- H2O + Cyclic diguanosine monophosphate -> H+ + 5-Phosphoguanylyl(3->5)guanosine in the cytosol. 3,5-cyclic-nucleotide phosphodiesterase, encoded by WP_090121739.1 or WP_090122017.1.
- D-tartrate -> H2O + Oxaloacetate in the cytosol. D(-)-tartrate dehydratase (EC 4.2.1.81), encoded by WP_090120584.1.
- Formyl-CoA + Oxalate <-> Formate + Oxalyl-CoA in the cytosol. Formyl-CoA Transferase (EC 2.8.3.16), encoded by WP_090122694.1.
- Alpha-D-Galactose 1-phosphate + H2O -> D-Galactose + Phosphate in the periplasm. D-galactose 1-phosphatase (EC 3.1.3.94), encoded by WP_090121423.1.
- D-Galactarate -> 5-Dehydro-4-deoxy-D-glucarate + H2O in the cytosol. Galactarate dehydratase (EC 4.2.1.42), encoded by WP_090122946.1.
- 5-Dehydro-4-deoxy-D-glucarate -> 2-Hydroxy-3-oxopropanoate + Pyruvate in the cytosol. 5-dehydro-4-deoxyglucarate aldolase (EC 4.1.2.20), encoded by WP_090123422.1.
- Hydroxypyruvate <-> 2-Hydroxy-3-oxopropanoate in the cytosol. Hydroxypyruvate isomerase (EC 5.3.1.22), no gene assigned.
- H2O + Melibiose -> D-Galactose + D-Glucose in the cytosol. A-galactosidase (melibiose) (EC 3.2.1.22), encoded by WP_090121426.1.
- ATP + D-Galactose <-> ADP + Alpha-D-Galactose 1-phosphate + H+ in the cytosol. Galactokinase (EC 2.7.1.6), encoded by WP_090120188.1.
- Alpha-D-Galactose 1-phosphate + UDPglucose <-> D-Glucose 1-phosphate + UDPgalactose in the cytosol. UDPglucose--hexose-1-phosphate uridylyltransferase (EC 2.7.7.12), encoded by WP_090120182.1.
- D-Glucose 1-phosphate <-> D-Glucose 6-phosphate in the cytosol. Phosphoglucomutase (EC 5.4.2.5), encoded by WP_090119543.1 or WP_090124197.1.
- D-Glucose 6-phosphate + UDPglucose -> H+ + Alpha,alpha'-Trehalose 6-phosphate + UDP in the cytosol. Alpha,alpha-trehalose-phosphate synthase (UDP-forming) (EC 2.4.1.15), no gene assigned.
- H2O + Alpha,alpha'-Trehalose 6-phosphate -> D-Glucose 6-phosphate + D-Glucose in the cytosol. Trehalose-6-phosphate hydrolase (EC 3.2.1.93), encoded by WP_090126254.1.
- D-Glucose <-> D-Fructose in the cytosol. Xylose isomerase (EC 5.3.1.5), no gene assigned.
- ATP + D-Fructose -> ADP + D-Fructose 6-phosphate + H+ in the cytosol. Hexokinase (D-fructose:ATP) (EC 2.7.1.4), encoded by WP_090124120.1.
- D-Fructose 6-phosphate + H2O -> D-Fructose + Phosphate in the cytosol. D-fructose 6-phosphate phosphatase, encoded by WP_090124434.1.
- D-Mannose 6-phosphate <-> D-Fructose 6-phosphate in the cytosol. Mannose-6-phosphate isomerase (EC 5.3.1.8), encoded by WP_090119632.1.
- UDPglucose <-> UDPgalactose in the cytosol. UDPglucose 4-epimerase (EC 5.1.3.2), encoded by WP_090119860.1 or WP_090124824.1 or WP_090125807.1.
- Galactitol 1-phosphate + NAD+ <-> H+ + NADH + D-Tagatose 6-phosphate in the cytosol. Galactitol-1-phosphate dehydrogenase (EC 1.1.1.251, 1.1.1.), encoded by WP_090126849.1.
Organism: Rattus norvegicus (translated from human by orthology)

Regulation collected from pathway and interaction resources:
A0A0G2JSI8 regulates transcription of [this gene product] [HTRIdb; PMID 20610535]
Trim28 (Transcription intermediary factor 1-beta) regulates transcription of [this gene product] [PAZAR; PMID 17542650]
Binding partners, no direction known: A0A0G2JXZ6 [HuRI, IntAct; PMID 32296183]; A0A8I5ZQE3 [HuRI, IntAct; PMID 32296183]; A0A8I6GAS1 [HuRI, IntAct; PMID 25416956, 32296183]; A6HIY5 [HuRI, IntAct; PMID 25416956, 32296183]; A6JK76 [HuRI, IntAct; PMID 25416956, 32296183]; Adamtsl4 [HuRI, IntAct; PMID 25416956, 32296183]; D3ZNY7 [HuRI, IntAct; PMID 25416956, 32296183]; ENSRNOG00000068861 [HuRI, IntAct; PMID 25416956, 32296183]; Krtap1-1 [HuRI, IntAct; PMID 32296183]; Krtap1-3 [HuRI, IntAct; PMID 32296183]; Krtap1-5 [HuRI, IntAct; PMID 32296183]; Krtap10-1 [HuRI, IntAct; PMID 25416956, 32296183]; Krtap10-10l2 [HuRI, IntAct; PMID 25416956, 32296183]; Krtap10-1l1 [HuRI, IntAct; PMID 25416956, 32296183]; Krtap10-8l1 [HuRI, IntAct; PMID 25416956, 32296183]; Krtap10-9 [HuRI, IntAct; PMID 25416956, 32296183]; Krtap3-2 [HuRI, IntAct; PMID 25416956, 32296183]; LOC100909494 [HuRI, IntAct; PMID 25416956, 32296183]; Mdfi [HuRI, IntAct; PMID 25416956, 32296183]; Rgs20 [HuRI, IntAct; PMID 25416956, 32296183]

Target: A0A8I6AH24
Identifier: A0A8I6AH24
56. MALONYL-ACPDECARBOX-RXN, EC 2.3.1.179, 2.3.1.41
   H+ + Malonyl-acyl-carrierprotein- → CO2 + Acetyl-ACP  (cytosol)
   Genes: NZ_CP042582_1_1431683_1432903 or NZ_CP042582_1_1912741_1911539 or NZ_CP042582_1_3325721_3324504 or NZ_CP042582_1_3498466_3497210

57. Acyl-[acyl-carrier-protein]:malonyl-[acyl-carrier-protein] C-acyltransferase (decarboxylating), EC 2.3.1.179, 2.3.1.41
   H+ + Malonyl-acyl-carrierprotein- + Acetyl-ACP → CO2 + Acetoacetyl-ACP + ACP  (cytosol)
   Genes: NZ_CP042582_1_1431683_1432903 or NZ_CP042582_1_1697096_1695576 or NZ_CP042582_1_1912741_1911539 or NZ_CP042582_1_1995473_1993839 or NZ_CP042582_1_2421667_2423262 or NZ_CP042582_1_289610_288066 or NZ_CP042582_1_3019365_3018400 or NZ_CP042582_1_3287269_3285674 or NZ_CP042582_1_3325721_3324504 or NZ_CP042582_1_3498466_3497210 or NZ_CP042582_1_4995552_4996958 or NZ_CP042582_1_5306979_5308640 or NZ_CP042582_1_5761636_5760167
Genes:
* modA (LC071_06900): molybdate ABC transporter substrate-binding protein [K02020]
* modB (LC071_06905): molybdate ABC transporter permease subunit [K02018]
* LC071_06790: extracellular solute-binding protein [K02012]
* LC071_06780: iron ABC transporter permease [K02011]
* LC071_03090: ABC transporter ATP-binding protein [K02010; EC 7.2.2.7]
* LC071_06695: glycine betaine ABC transporter substrate-binding protein [K02002]
* LC071_15095: glycine betaine ABC transporter substrate-binding protein [K02002]
* LC071_19765: glycine betaine ABC transporter substrate-binding protein [K02002]
* choW (LC071_15100): choline ABC transporter permease subunit [K02001]
* LC071_15105: glycine betaine/L-proline ABC transporter ATP-binding protein [K02000; EC 7.6.2.9]
* LC071_15090: glycine betaine ABC transporter substrate-binding protein [K05845]
* LC071_17940: glycine betaine ABC transporter substrate-binding protein [K05845]
* LC071_19375: glycine betaine ABC transporter substrate-binding protein [K05845]
* LC071_15085: ABC transporter permease [K05846]
* LC071_17925: ABC transporter permease [K05846]
* LC071_17935: ABC transporter permease [K05846]
* LC071_15080: betaine/proline/choline family ABC transporter ATP-binding protein [K05847; EC 7.6.2.9]
* LC071_17930: ABC transporter ATP-binding protein [K05847; EC 7.6.2.9]
* ugpC (LC071_14805): sn-glycerol-3-phosphate ABC transporter ATP-binding protein UgpC [K10112; EC 7.5.2.-]
* LC071_20435: extracellular solute-binding protein [K15770]
* LC071_20440: sugar ABC transporter permease [K15771]
* LC071_20445: sugar ABC transporter permease [K15772]
* LC071_08960: extracellular solute-binding protein [K10117]
* LC071_09380: extracellular solute-binding protein [K10117]
* LC071_02040: sugar ABC transporter permease [K10118]
* LC071_08955: sugar ABC transporter permease [K10118]
* LC071_02035: carbohydrate ABC transporter permease [K10119]
* LC071_08950: carbohydrate ABC transporter permease [K10119]
* LC071_09370: carbohydrate ABC transporter permease [K10119]
* LC071_08810: sugar ABC transporter substrate-binding protein [K10188]
* LC071_08815: sugar ABC transporter substrate-binding protein [K10188]
* LC071_08805: sugar ABC transporter permease [K10189]
* LC071_08800: carbohydrate ABC transporter permease [K10190]
* LC071_01365: extracellular solute-binding protein [K17318]
* LC071_01310: carbohydrate ABC transporter permease [K17320]
* LC071_07030: ABC transporter substrate-binding protein [K10236]
* LC071_07025: sugar ABC transporter permease [K10237]
* LC071_07020: carbohydrate ABC transporter permease [K10238]
* LC071_13810: ABC transporter substrate-binding protein [K10240]
* LC071_18775: extracellular solute-binding protein [K10240]
* LC071_13815: sugar ABC transporter permease [K10241]
* LC071_18780: sugar ABC transporter permease [K10241]
* LC071_13820: carbohydrate ABC transporter permease [K10242]
* LC071_22140: BMP family ABC transporter substrate-binding protein [K07335]
* LC071_22150: ABC transporter permease [K23535]
* LC071_22155: ABC transporter permease [K23536]
* LC071_22145: ABC transporter ATP-binding protein [K23537]
* LC071_08600: ABC transporter substrate-binding protein [K17315]
* LC071_08595: sugar ABC transporter permease [K17316]
* LC071_08590: carbohydrate ABC transporter permease [K17317]
* rbsB (LC071_16330): ribose ABC transporter substrate-binding protein RbsB [K10439]
* rbsC (LC071_16325): ribose ABC transporter permease RbsC [K10440]
* LC071_16320: sugar ABC transporter ATP-binding protein [K10441; EC 7.5.2.7]
* rbsD (LC071_16315): D-ribose pyranase [K06726; EC 5.4.99.62]
* LC071_03990: PstS family phosphate ABC transporter substrate-binding protein [K02040]
* pstC (LC071_03985): phosphate ABC transporter permease subunit PstC [K02037]
* pstA (LC071_03980): phosphate ABC transporter permease PstA [K02038]
* pstB (LC071_03975): phosphate ABC transporter ATP-binding protein PstB [K02036; EC 7.3.2.1]
* phnD (LC071_00030): phosphate/phosphite/phosphonate ABC transporter substrate-binding protein [K02044]
* phnC (LC071_00040): phosphonate ABC transporter ATP-binding protein [K02041; EC 7.3.2.2]
* LC071_15115: amino acid ABC transporter ATP-binding protein [K10038; EC 7.4.2.1]
* LC071_14800: transporter substrate-binding domain-containing protein [K02424]
* LC071_16260: transporter substrate-binding domain-containing protein [K02424]
* LC071_14795: amino acid ABC transporter permease [K10009]
* LC071_20260: amino acid ABC transporter permease [K10009]
* LC071_03490: transporter substrate-binding domain-containing protein [K23059]
* LC071_03485: amino acid ABC transporter permease [K17077]
* LC071_03480: amino acid ABC transporter ATP-binding protein [K23060; EC 7.4.2.1]
* LC071_01630: ABC transporter substrate-binding protein [K01999]
* LC071_01650: branched-chain amino acid ABC transporter permease [K01997]
* LC071_01645: branched-chain amino acid ABC transporter permease [K01998]
* LC071_01635: ABC transporter ATP-binding protein [K01996]
* LC071_07215: MetQ/NlpA family ABC transporter substrate-binding protein [K02073]
* LC071_08925: MetQ/NlpA family ABC transporter substrate-binding protein [K02073]
* LC071_07220: methionine ABC transporter permease [K02072]
* LC071_08915: methionine ABC transporter permease [K02072]
* LC071_07225: methionine ABC transporter ATP-binding protein [K02071]
* LC071_08920: ATP-binding cassette domain-containing protein [K02071]
* LC071_20685: ABC transporter permease [K15581]
* LC071_20695: ABC transporter ATP-binding protein [K15583]
* LC071_20700: ATP-binding cassette domain-containing protein [K10823]
* LC071_14450: ABC transporter substrate-binding protein [K12368]
* LC071_00530: peptide ABC transporter substrate-binding protein [K16199]
* LC071_00525: ABC transporter permease [K16201]
* LC071_06560: zinc ABC transporter substrate-binding protein [K09815]
* LC071_13605: zinc ABC transporter substrate-binding protein [K09815]
* LC071_04160: metal ABC transporter permease [K09816]
* LC071_04165: metal ABC transporter ATP-binding protein [K09817; EC 7.2.2.20]
* LC071_20080: zinc ABC transporter substrate-binding protein [K11707]
* LC071_20090: metal ABC transporter permease [K11708]
* LC071_20095: metal ABC transporter permease [K11709]
* LC071_20085: metal ABC transporter ATP-binding protein [K11710; EC 7.2.2.5]
* LC071_01535: biotin transporter BioY [K03523]
* LC071_12975: biotin transporter BioY [K03523]
* LC071_12725: energy-coupling factor transporter transmembrane component T [K16785]
* LC071_20495: energy-coupling factor transporter transmembrane component T [K16785]
* LC071_12715: energy-coupling factor ABC transporter ATP-binding protein [K16786; EC 7.-.-.-]
* LC071_12720: energy-coupling factor ABC transporter ATP-binding protein [K16787; EC 7.-.-.-]
* LC071_08430: ABC transporter permease [K09690]
* LC071_08845: ABC transporter permease [K09692]
* ftsX (LC071_08290): permease-like cell division protein FtsX [K09811]
* ftsE (LC071_08295): cell division ATP-binding protein FtsE [K09812]
* LC071_02110: DUF6449 domain-containing protein [K16919]
* LC071_02115: ABC transporter ATP-binding protein [K16921]
* LC071_06270: ABC transporter transmembrane domain-containing protein [K18889]
* LC071_21080: ABC transporter ATP-binding protein [K18889]
* LC071_06265: ABC transporter ATP-binding protein [K18890]
* LC071_21085: ABC transporter ATP-binding protein [K18890]
* LC071_07745: ABC transporter ATP-binding protein [K18104; EC 7.6.2.2]
* LC071_08630: ABC transporter ATP-binding protein [K18888]
* cydC (LC071_00640): thiol reductant ABC exporter subunit CydC [K16012]
* cydC (LC071_06455): thiol reductant ABC exporter subunit CydC [K16012]
* cydD (LC071_00635): thiol reductant ABC exporter subunit CydD [K16013]
* cydD (LC071_06460): thiol reductant ABC exporter subunit CydD [K16013]
* abc-f (LC071_16060): ABC-F type ribosomal protection protein [K18231]
Transport, Outer Membrane in Gracilimonas tropica DSM 19535
Subsystem of EMBL GEMs Gracilimonas tropica DSM 19535, a genome-scale metabolic model of Gracilimonas tropica DSM 19535. It holds 13 reactions and 6 genes.
The model file names no subsystems; reactions are grouped by the subsystem or pathway that their identifiers have in BiGG, VMH, KEGG or MetaCyc.

reaction | equation | compartment | EC | gene rule | PMID
3-methylbutanoic acid transport via diffusion (extracellular to periplasm) | 3-Methylbutanoic acid [extracellular space] <=> 3-Methylbutanoic acid [periplasm] | several | - | WP_020403421.1 or WP_020404759.1 | -
Arsenate transporter (extracellular to periplasm) | Arsenate [extracellular space] <=> Arsenate [periplasm] | several | - | WP_020403421.1 or WP_020404759.1 | -
CHOLS LPAREN ex RPAREN | Choline sulfate [extracellular space] <=> Choline sulfate [periplasm] | several | - | WP_020404664.1 | -
Guanine transport via diffusion (extracellular to periplasm) | Guanine [extracellular space] <=> Guanine [periplasm] | several | - | WP_020403421.1 or WP_020404759.1 | -
4-hydroxyphenylacetate transport via diffusion (extracellular to periplasm) | 4-Hydroxyphenylacetate [extracellular space] <=> 4-Hydroxyphenylacetate [periplasm] | several | - | - | -
Isobutyrate transport via diffusion (extracellular to periplasm) | Isobutyrate [extracellular space] <=> Isobutyrate [periplasm] | several | - | WP_020403421.1 or WP_020404759.1 | -
Oxalate:Formate antiporter (extracellular to periplasm) | Oxalate [extracellular space] <=> Oxalate [periplasm] | several | - | WP_020403421.1 or WP_020404759.1 | -
Protoheme transport irreversible out via diffusion (periplasm to extracellular) | Protoheme [periplasm] => Protoheme [extracellular space] | several | - | - | -
Toluene  outer membrane porin transport | Toluene [extracellular space] <=> Toluene [periplasm] | several | - | WP_020403421.1 or WP_020404759.1 | -
Novobiocin transport via diffusion (extracellular to periplasm) | Novobiocin [extracellular space] <=> Novobiocin [periplasm] | several | - | spontaneous | -
Novobiocin transport via TolC system | H+ [periplasm] + Novobiocin [periplasm] => H+ [cytosol] + Novobiocin [extracellular space] | several | - | WP_020401860.1 and WP_020401861.1 and WP_020402169.1 | -
Rifampin transport via diffusion (extracellular to periplasm) | Rifampin [extracellular space] <=> Rifampin [periplasm] | several | - | spontaneous | -
Rifampin transport via TolC system | H+ [periplasm] + Rifampin [periplasm] => H+ [cytosol] + Rifampin [extracellular space] | several | - | WP_020401860.1 and WP_020401861.1 and WP_020402169.1 | -

Genes: WP_020403421.1, WP_020404759.1, WP_020404664.1, WP_020401860.1, WP_020401861.1, WP_020402169.1
MapMan bin: Cell cycle organisation > DNA replication > telomere replication > telomerase ribonucleoprotein complex > associated component POT
Species: Oropetium thomaeum
Database: MapMan bin assignment (PLAZA 5.0)
Identifier: 13.2.5.1.2
Parent terms: is a Cell cycle organisation > DNA replication > telomere replication > telomerase ribonucleoprotein complex

Genes assigned to this bin (1):
- Ot_Chr6_g22732
EMBL GEMs Domibacillus aminovorans DSM 4337: Glycine, serine and threonine metabolism
Organism: Domibacillus aminovorans DSM 4337
3 reactions and 4 genes.
The model file names no subsystems; reactions are grouped by the subsystem or pathway that their identifiers have in BiGG, VMH, KEGG or MetaCyc.

1. Betaine-aldehyde dehydrogenase (BETALDHx), EC 1.2.1.8
   Betaine aldehyde + H2O + Nicotinamide adenine dinucleotide → Glycine betaine + 2 H+ + Nicotinamide adenine dinucleotide - reduced  (cytosol)
   Genes: WP_018394405.1

2. L-cysteine (CYS), EC 4.2.1.22
   Hydrogen sulfide + L-Serine → L-Cysteine + H2O  (cytosol)
   Genes: WP_063974793.1

3. Glycine-cleavage complex (GCCa), EC 1.4.4.2
   Glycine + H+ + Lipoylprotein → CO2 + S Aminomethyldihydrolipoylprotein  (cytosol)
   Genes: WP_018392066.1 and WP_063974243.1

Genes: WP_018394405.1, WP_063974793.1, WP_018392066.1, WP_063974243.1
Pathway: Carbon fixation pathways in prokaryotes - Aquicella lusitana
KEGG pathway alg00720
Organism: Aquicella lusitana (Prokaryotes > Bacteria > other Gammaproteobacteria > Aquicella)
Class: Metabolism > Energy metabolism

Carbon fixation is an important pathway for autotrophs living in various environments. Plants and cyanobacteria fix CO2 as organic compounds using solar energy mainly by the reductive pentose phosphate cycle (also called Calvin cycle, Calvin-Benson cycle, or Calvin-Benson-Bassham cycle). There are, at least, five additional carbon fixation pathways known to exist in autotrophic bacteria and archaea, which differ in reducing compounds, energy source, and oxygen sensitivity of enzymes. (i) The reductive citric acid cycle (Arnon-Buchanan cycle) is found in microaerophiles and anaerobes, such as green sulfur bacteria. In one complete turn of this cycle, four molecules of CO2 are fixed by the enzymes that are sensitive to oxygen, resulting in the production of one molecule of oxaloacetate, which is itself an intermediate of the cycle. (ii) The reductive acetyl-CoA pathway (Wood-Ljungdahl pathway) is found in strictly anaerobic bacteria and archaea (Proteobacteria, Planctomycetes, Spirochaetes, and Euryarchaeota), some of which are methane-forming. A bifunctional enzyme, carbon monoxide dehydrogenase/acetyl-CoA synthase, catalyzes the reactions from CO2 to CO and from CO2 to a methyl group, and then to generate acetyl-CoA. (iii) The 3-hydroxypropionate bicycle is found in some green non-sulphur bacteria of the family Chloroflexaceae. In one complete turn of this bicycle, three molecules of bicarbonate are converted into one molecule of pyruvate. In addition, this bicycle provides the secondary benefit of useful intermediates for biosynthesis: acetyl-CoA, glyoxylate, and succinyl-CoA. (iv) The hydroxypropionate-hydroxybutyrate cycle is found in aerobic Crenarchaeota, Acidianus, Metallosphaera, and Sulfolobales. Some of the intermediates and the carboxylation reactions are the same as in the 3-hydroxypropionate bicycle. One complete turn of this cycle generates two molecules of acetyl-CoA, one of which is reutilized in the the cycle and the other is removed for cell material biosynthesis. (v) The dicarboxylate-hydroxybutyrate cycle was named after its intermediates: succinate (a kind of dicarboxylate) and hydroxybutyrate. This cycle has been found only in Ignicoccus hospitals, a strictly anaerobic hyperthermophilic archaea. Recent genome study suggests that this cycle may exist in Desulfurococcales (to which Ignicoccus belongs) and Thermoproteales (a taxon close to the origin of archaea). The first half of the cycle, from acetyl-CoA to succinate-CoA, corresponds to the reductive citric acid cycle and the latter half of the cycle, from succinate-CoA to two molecules of acetyl-CoA, corresponds to the hydroxypropionate-hydroxybutyrate cycle.

## Reductive citrate cycle (Arnon-Buchanan cycle) (module M00173, partly present)
1. Acetyl-CoA => Pyruvate. Reaction R01196 or R10866. No gene of this genome is placed on this step.
2. Pyruvate => Phosphoenolpyruvate. ATP + Pyruvate + H2O <=> AMP + Phosphoenolpyruvate + Orthophosphate (R00199, EC 2.7.9.2). Catalysed by pyruvate, water dikinase: ppsA (AQULUS_21160).
3. Phosphoenolpyruvate => Oxaloacetate. Reaction R00345. No gene of this genome is placed on this step.
4. Oxaloacetate => (S)-Malate. (S)-Malate + NAD+ <=> Oxaloacetate + NADH + H+ (R00342, EC 1.1.1.37). Catalysed by malate dehydrogenase: mdh (AQULUS_18250).
5. (S)-Malate <=> Fumarate. (S)-Malate <=> Fumarate + H2O (R01082, EC 4.2.1.2). Catalysed by fumarate hydratase, class II: fumC (AQULUS_09650).
6. Fumarate <=> Succinate. Quinone + Succinate <=> Hydroquinone + Fumarate (R02164, EC 1.3.5.1). Catalysed by succinate dehydrogenase flavoprotein subunit: sdhA (AQULUS_11560); succinate dehydrogenase iron-sulfur subunit: sdhB (AQULUS_11550); succinate dehydrogenase cytochrome b subunit: sdhC (AQULUS_11580); succinate dehydrogenase membrane anchor subunit: sdhD (AQULUS_11570).
7. Succinate => Succinyl-CoA. ATP + Succinate + CoA <=> ADP + Orthophosphate + Succinyl-CoA (R00405, EC 6.2.1.5). Catalysed by succinyl-CoA synthetase alpha subunit: sucD (AQULUS_11510); succinyl-CoA synthetase beta subunit: sucC (AQULUS_11520).
8. Succinyl-CoA => 2-Oxoglutarate. Reaction R01197. No gene of this genome is placed on this step.
9. 2-Oxoglutarate => Isocitrate. Isocitrate + NADP+ <=> 2-Oxoglutarate + CO2 + NADPH + H+ (R00267, EC 1.1.1.42). Catalysed by isocitrate dehydrogenase: icd_1 (AQULUS_04860), icd_2 (AQULUS_09070).
10. Isocitrate => cis-Aconitate. Isocitrate <=> cis-Aconitate + H2O (R01900, EC 4.2.1.3). Catalysed by aconitate hydratase: dmdA (AQULUS_01520), acnA (AQULUS_11780).
11. cis-Aconitate => Citrate. Citrate <=> cis-Aconitate + H2O (R01325, EC 4.2.1.3). Catalysed by aconitate hydratase: dmdA, acnA.
12. Citrate => (3S)-Citryl-CoA. Reaction R01322. No gene of this genome is placed on this step.
13. (3S)-Citryl-CoA => Oxaloacetate + Acetyl-CoA. Reaction R00354. No gene of this genome is placed on this step.

## Further reactions
Acetyl-CoA => Malonyl-CoA. ATP + Acetyl-CoA + HCO3- <=> ADP + Orthophosphate + Malonyl-CoA (R00742, EC 6.4.1.2). Catalysed by acetyl-CoA carboxylase, biotin carboxylase subunit: accC (AQULUS_17550); acetyl-CoA carboxylase carboxyl transferase subunit alpha: accA (AQULUS_12200); acetyl-CoA carboxylase carboxyl transferase subunit beta: accD (AQULUS_10650); acetyl-CoA carboxylase biotin carboxyl carrier protein: accB (AQULUS_17540).
Acetoacetyl-CoA => Acetyl-CoA. 2 Acetyl-CoA <=> CoA + Acetoacetyl-CoA (R00238, EC 2.3.1.9). Catalysed by acetyl-CoA C-acetyltransferase: thlA_2 (AQULUS_22860), fadI (AQULUS_10180), thlA_1 (AQULUS_10910).
10-Formyltetrahydrofolate => 5,10-Methenyltetrahydrofolate. 5,10-Methenyltetrahydrofolate + H2O <=> 10-Formyltetrahydrofolate + H+ (R01655, EC 3.5.4.9). Catalysed by methylenetetrahydrofolate dehydrogenase (NADP+) / methenyltetrahydrofolate cyclohydrolase: folD (AQULUS_13430).
5,10-Methenyltetrahydrofolate => 5,10-Methylenetetrahydrofolate. 5,10-Methylenetetrahydrofolate + NADP+ <=> 5,10-Methenyltetrahydrofolate + NADPH (R01220, EC 1.5.1.5). Catalysed by methylenetetrahydrofolate dehydrogenase (NADP+) / methenyltetrahydrofolate cyclohydrolase: folD.
5,10-Methylenetetrahydrofolate => 5-Methyltetrahydrofolate. 5-Methyltetrahydrofolate + NAD+ <=> 5,10-Methylenetetrahydrofolate + NADH + H+ (R07168, EC 1.5.1.54). Catalysed by methylenetetrahydrofolate reductase (NADH): metF (AQULUS_05180).
Acetate => Acetyl-CoA. ATP + Acetate + CoA <=> AMP + Diphosphate + Acetyl-CoA (R00235, EC 6.2.1.1). Catalysed by acetyl-CoA synthetase: acs (AQULUS_20600), acsA (AQULUS_20740).
# Biosynthesis of unsaturated fatty acids - Nitratireductor rhodophyticola
KEGG pathway nrh01040
Organism: Nitratireductor rhodophyticola (Prokaryotes > Bacteria > Alphaproteobacteria > Nitratireductor)
Class: Metabolism > Lipid metabolism

## Reactions
Palmitoyl-CoA => Hexadecanoic acid. Palmitoyl-CoA + H2O <=> CoA + Hexadecanoic acid (R01274, EC 3.1.2.2, 3.1.2.20, 3.1.2.-). Catalysed by acyl-CoA thioesterase I: T8J41_06505; acyl-CoA thioesterase II: tesB (T8J41_07295); acyl-CoA thioesterase: T8J41_12010.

⁂

Restate word for word the entries above from the line with "[K16787; EC 7.-.-.-]" through the line with "domain-containing protein [K16919]", inclusive, leaving out everything else.

* LC071_12720: energy-coupling factor ABC transporter ATP-binding protein [K16787; EC 7.-.-.-]
* LC071_08430: ABC transporter permease [K09690]
* LC071_08845: ABC transporter permease [K09692]
* ftsX (LC071_08290): permease-like cell division protein FtsX [K09811]
* ftsE (LC071_08295): cell division ATP-binding protein FtsE [K09812]
* LC071_02110: DUF6449 domain-containing protein [K16919]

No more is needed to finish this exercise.